Wie konnten Sie mit den extremen Schmerzen arbeiten?
Nur mit schwersten Medikamenten. Ich habe mehrmals täglich Ibuprofen oder Diclofenac eingeschmissen, heftigste Schmerz- und Entzündungshemmer. Diclofenac erzeugt als Nebenwirkung Magenschmerzen; deshalb konnte ich das nicht dauerhaft nehmen. Eine Stunde hatte ich Ruhe, bis die Wirkung nachließ. Dann war’s so weit, dass ich neue Tabletten nachwerfen musste.

Ist es wahr, dass Sie sich wegen der grausamen Schmerzen Zyankali besorgt hatten?
Das war schon viel früher – in der Zeit, als ich von 18 bis 33 Jahren permanent Schmerzen hatte und alle Ärzte mir sagten, ich bilde mir das nur ein. 15 Jahre vergingen, ehe ein Arzt endlich den Tumor fand, der meine Schmerzen verursachte. Damals war ich wirklich so weit, dass ich nicht mehr leben wollte. Deshalb hatte ich mir das Zyankali besorgt.

Wo kriegt man das her?
War nicht so einfach. Aber ich hab‘ die Kapsel bekommen.

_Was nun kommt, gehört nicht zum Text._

P1_C6 (Mvgnu/glyclact): Cell Envelope Biosynthesis, Cellulose Metabolism
Organism: an organism or community that the file does not name
3 reactions.
The model file names no subsystems; reactions are grouped by the subsystem or pathway that their identifiers have in BiGG, VMH, KEGG or MetaCyc.

1. Cellulose synthase  UDP forming (CELLS)
   H2O [cytosol] + 4 UDPglucose [cytosol] → Cellulose (n=4 repeating units) [periplasm] + 4 H+ [cytosol] + 4 UDP [cytosol]

2. Endo 1 4 D glucanase cellolose (CELASEpp)
   Cellulose (n=4 repeating units) + H2O → 2 Cellobiose  (periplasm)

3. Beta glucosidase  periplasmic (BGLApp)
   Cellobiose + H2O → 2 D-Glucose  (periplasm)
flavanone,2-oxoglutarate oxygen oxidoreductase (3-hydroxylating) | 2-Ketoglutarate + Oxygen + Eriodictyol → Suc + CO2 + Taxifolin |  Bundle sheath cytosol | - | LOC542712 [GRMZM2G062396] or LOC103642860 [GRMZM2G322586] or GRMZM2G159822 or LOC103642860 [GRMZM2G322586] or LOC100281145 [GRMZM2G000423] or LOC103642860 [GRMZM2G322586] or AC197699.3_FGP003 or LOC103642860 [GRMZM2G322586] or LOC103639274 [GRMZM2G117246] or LOC103642860 [GRMZM2G322586] or GRMZM2G057891 or LOC103642860 [GRMZM2G322586] or LOC103636527 [GRMZM2G058024] or LOC103642860 [GRMZM2G322586] or GRMZM2G426175 or LOC103642860 [GRMZM2G322586] or LOC100283169 [GRMZM2G060940] or LOC103642860 [GRMZM2G322586] or LOC103655881 [GRMZM2G326114] or LOC103642860 [GRMZM2G322586] or LOC100502161 [GRMZM2G122280] or LOC103642860 [GRMZM2G322586] or LOC100383581 [GRMZM2G025536] or LOC103642860 [GRMZM2G322586] or LOC100501142 [GRMZM2G050234] or LOC103642860 [GRMZM2G322586] or GRMZM2G475380 or LOC103642860 [GRMZM2G322586] or AC212219.3_FGP005 or LOC103642860 [GRMZM2G322586] or AC234528.1_FGP006 or LOC103642860 [GRMZM2G322586] or LOC103643735 [GRMZM2G341460] or GRMZM2G159822 or LOC100281145 [GRMZM2G000423] or GRMZM2G159822 or AC197699.3_FGP003 or GRMZM2G159822 or LOC103639274 [GRMZM2G117246] or GRMZM2G159822 or GRMZM2G057891 or GRMZM2G159822 or LOC103636527 [GRMZM2G058024] or GRMZM2G159822 or GRMZM2G426175 or GRMZM2G159822 or LOC100283169 [GRMZM2G060940] or GRMZM2G159822 or LOC103655881 [GRMZM2G326114] or GRMZM2G159822 or LOC100502161 [GRMZM2G122280] or GRMZM2G159822 or LOC100383581 [GRMZM2G025536] or GRMZM2G159822 or LOC100501142 [GRMZM2G050234] or GRMZM2G159822 or GRMZM2G475380 or GRMZM2G159822 or AC212219.3_FGP005 or GRMZM2G159822 or AC234528.1_FGP006 or GRMZM2G159822 or LOC103643735 [GRMZM2G341460] or LOC100281145 [GRMZM2G000423] or AC197699.3_FGP003 or LOC100281145 [GRMZM2G000423] or LOC103639274 [GRMZM2G117246] or LOC100281145 [GRMZM2G000423] or GRMZM2G057891 or LOC100281145 [GRMZM2G000423] or LOC103636527 [GRMZM2G058024] or LOC100281145 [GRMZM2G000423] or GRMZM2G426175 or LOC100281145 [GRMZM2G000423] or LOC100283169 [GRMZM2G060940] or LOC100281145 [GRMZM2G000423] or LOC103655881 [GRMZM2G326114] or LOC100281145 [GRMZM2G000423] or LOC100502161 [GRMZM2G122280] or LOC100281145 [GRMZM2G000423] or LOC100383581 [GRMZM2G025536] or LOC100281145 [GRMZM2G000423] or LOC100501142 [GRMZM2G050234] or LOC100281145 [GRMZM2G000423] or GRMZM2G475380 or LOC100281145 [GRMZM2G000423] or AC212219.3_FGP005 or LOC100281145 [GRMZM2G000423] or AC234528.1_FGP006 or LOC100281145 [GRMZM2G000423] or LOC103643735 [GRMZM2G341460] or AC197699.3_FGP003 or LOC103639274 [GRMZM2G117246] or AC197699.3_FGP003 or GRMZM2G057891 or AC197699.3_FGP003 or LOC103636527 [GRMZM2G058024] or AC197699.3_FGP003 or GRMZM2G426175 or AC197699.3_FGP003 or LOC100283169 [GRMZM2G060940] or AC197699.3_FGP003 or LOC103655881 [GRMZM2G326114] or AC197699.3_FGP003 or LOC100502161 [GRMZM2G122280] or AC197699.3_FGP003 or LOC100383581 [GRMZM2G025536] or AC197699.3_FGP003 or LOC100501142 [GRMZM2G050234] or AC197699.3_FGP003 or GRMZM2G475380 or AC197699.3_FGP003 or AC212219.3_FGP005 or AC197699.3_FGP003 or AC234528.1_FGP006 or AC197699.3_FGP003 or LOC103643735 [GRMZM2G341460] or LOC103639274 [GRMZM2G117246] or GRMZM2G057891 or LOC103639274 [GRMZM2G117246] or LOC103636527 [GRMZM2G058024] or LOC103639274 [GRMZM2G117246] or GRMZM2G426175 or LOC103639274 [GRMZM2G117246] or LOC100283169 [GRMZM2G060940] or LOC103639274 [GRMZM2G117246] or LOC103655881 [GRMZM2G326114] or LOC103639274 [GRMZM2G117246] or LOC100502161 [GRMZM2G122280] or LOC103639274 [GRMZM2G117246] or LOC100383581 [GRMZM2G025536] or LOC103639274 [GRMZM2G117246] or LOC100501142 [GRMZM2G050234] or LOC103639274 [GRMZM2G117246] or GRMZM2G475380 or LOC103639274 [GRMZM2G117246] or AC212219.3_FGP005 or LOC103639274 [GRMZM2G117246] or AC234528.1_FGP006 or LOC103639274 [GRMZM2G117246] or LOC103643735 [GRMZM2G341460] or GRMZM2G057891 or LOC103636527 [GRMZM2G058024] or GRMZM2G057891 or GRMZM2G426175 or GRMZM2G057891 or LOC100283169 [GRMZM2G060940] or GRMZM2G057891 or LOC103655881 [GRMZM2G326114] or GRMZM2G057891 or LOC100502161 [GRMZM2G122280] or GRMZM2G057891 or LOC100383581 [GRMZM2G025536] or GRMZM2G057891 or LOC100501142 [GRMZM2G050234] or GRMZM2G057891 or GRMZM2G475380 or GRMZM2G057891 or AC212219.3_FGP005 or GRMZM2G057891 or AC234528.1_FGP006 or GRMZM2G057891 or LOC103643735 [GRMZM2G341460] or LOC103636527 [GRMZM2G058024] or GRMZM2G426175 or LOC103636527 [GRMZM2G058024] or LOC100283169 [GRMZM2G060940] or LOC103636527 [GRMZM2G058024] or LOC103655881 [GRMZM2G326114] or LOC103636527 [GRMZM2G058024] or LOC100502161 [GRMZM2G122280] or LOC103636527 [GRMZM2G058024] or LOC100383581 [GRMZM2G025536] or LOC103636527 [GRMZM2G058024] or LOC100501142 [GRMZM2G050234] or LOC103636527 [GRMZM2G058024] or GRMZM2G475380 or LOC103636527 [GRMZM2G058024] or AC212219.3_FGP005 or LOC103636527 [GRMZM2G058024] or AC234528.1_FGP006 or LOC103636527 [GRMZM2G058024] or LOC103643735 [GRMZM2G341460] or GRMZM2G426175 or LOC100283169 [GRMZM2G060940] or GRMZM2G426175 or LOC103655881 [GRMZM2G326114] or GRMZM2G426175 or LOC100502161 [GRMZM2G122280] or GRMZM2G426175 or LOC100383581 [GRMZM2G025536] or GRMZM2G426175 or LOC100501142 [GRMZM2G050234] or GRMZM2G426175 or GRMZM2G475380 or GRMZM2G426175 or AC212219.3_FGP005 or GRMZM2G426175 or AC234528.1_FGP006 or GRMZM2G426175 or LOC103643735 [GRMZM2G341460] or LOC100283169 [GRMZM2G060940] or LOC103655881 [GRMZM2G326114] or LOC100283169 [GRMZM2G060940] or LOC100502161 [GRMZM2G122280] or LOC100283169 [GRMZM2G060940] or LOC100383581 [GRMZM2G025536] or LOC100283169 [GRMZM2G060940] or LOC100501142 [GRMZM2G050234] or LOC100283169 [GRMZM2G060940] or GRMZM2G475380 or LOC100283169 [GRMZM2G060940] or AC212219.3_FGP005 or LOC100283169 [GRMZM2G060940] or AC234528.1_FGP006 or LOC100283169 [GRMZM2G060940] or LOC103643735 [GRMZM2G341460] or LOC103655881 [GRMZM2G326114] or LOC100502161 [GRMZM2G122280] or LOC103655881 [GRMZM2G326114] or LOC100383581 [GRMZM2G025536] or LOC103655881 [GRMZM2G326114] or LOC100501142 [GRMZM2G050234] or LOC103655881 [GRMZM2G326114] or GRMZM2G475380 or LOC103655881 [GRMZM2G326114] or AC212219.3_FGP005 or LOC103655881 [GRMZM2G326114] or AC234528.1_FGP006 or LOC103655881 [GRMZM2G326114] or LOC103643735 [GRMZM2G341460] or LOC100502161 [GRMZM2G122280] or LOC100383581 [GRMZM2G025536] or LOC100502161 [GRMZM2G122280] or LOC100501142 [GRMZM2G050234] or LOC100502161 [GRMZM2G122280] or GRMZM2G475380 or LOC100502161 [GRMZM2G122280] or AC212219.3_FGP005 or LOC100502161 [GRMZM2G122280] or AC234528.1_FGP006 or LOC100502161 [GRMZM2G122280] or LOC103643735 [GRMZM2G341460] or LOC100383581 [GRMZM2G025536] or LOC100501142 [GRMZM2G050234] or LOC100383581 [GRMZM2G025536] or GRMZM2G475380 or LOC100383581 [GRMZM2G025536] or AC212219.3_FGP005 or LOC100383581 [GRMZM2G025536] or AC234528.1_FGP006 or LOC100383581 [GRMZM2G025536] or LOC103643735 [GRMZM2G341460] or LOC100501142 [GRMZM2G050234] or GRMZM2G475380 or LOC100501142 [GRMZM2G050234] or AC212219.3_FGP005 or LOC100501142 [GRMZM2G050234] or AC234528.1_FGP006 or LOC100501142 [GRMZM2G050234] or LOC103643735 [GRMZM2G341460] or GRMZM2G475380 or AC212219.3_FGP005 or GRMZM2G475380 or AC234528.1_FGP006 or GRMZM2G475380 or LOC103643735 [GRMZM2G341460] or AC212219.3_FGP005 or AC234528.1_FGP006 or AC212219.3_FGP005 or LOC103643735 [GRMZM2G341460] or AC234528.1_FGP006 or LOC103643735 [GRMZM2G341460] | -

Bestachen Sie den Apotheker?
Ja, so ungefähr. Er hätte mir das nie geben dürfen. Vielleicht war die Kapsel nicht echt; vielleicht war‘s nur ein Placebo, damit ich beruhigt war. Hätte ich’s ausprobiert, würden wir jetzt vielleicht nicht mehr miteinander sprechen. Aber ich wollte die Gewissheit haben, mein Leben beenden zu können, wenn ich die Schmerzen nicht mehr aushalte. Heute habe ich die Kapsel nicht mehr.

Die Schmerzen beeinflussten sicher auch die Partnerschaft.
Das beeinflusst alles! Ich war erst 18! Die Schmerzen haben mir die beste Zeit meines Lebens versaut. Ich habe in jungen Jahren am Theater drei Hauptrollen pro Tag gespielt und alles nur mit Schmerzmittel ausgehalten. Das war wie Zahnweh am ganzen Körper. 15 Jahre lang, ununterbrochen.

Hatte die lange Medikamenteneinnahme Spätfolgen?
Ich hatte danach acht Nierensteine. Einer musste mit einer Stichsäge rausgesägt werden. Ich sag’s Ihnen, ich hab‘ alles durch!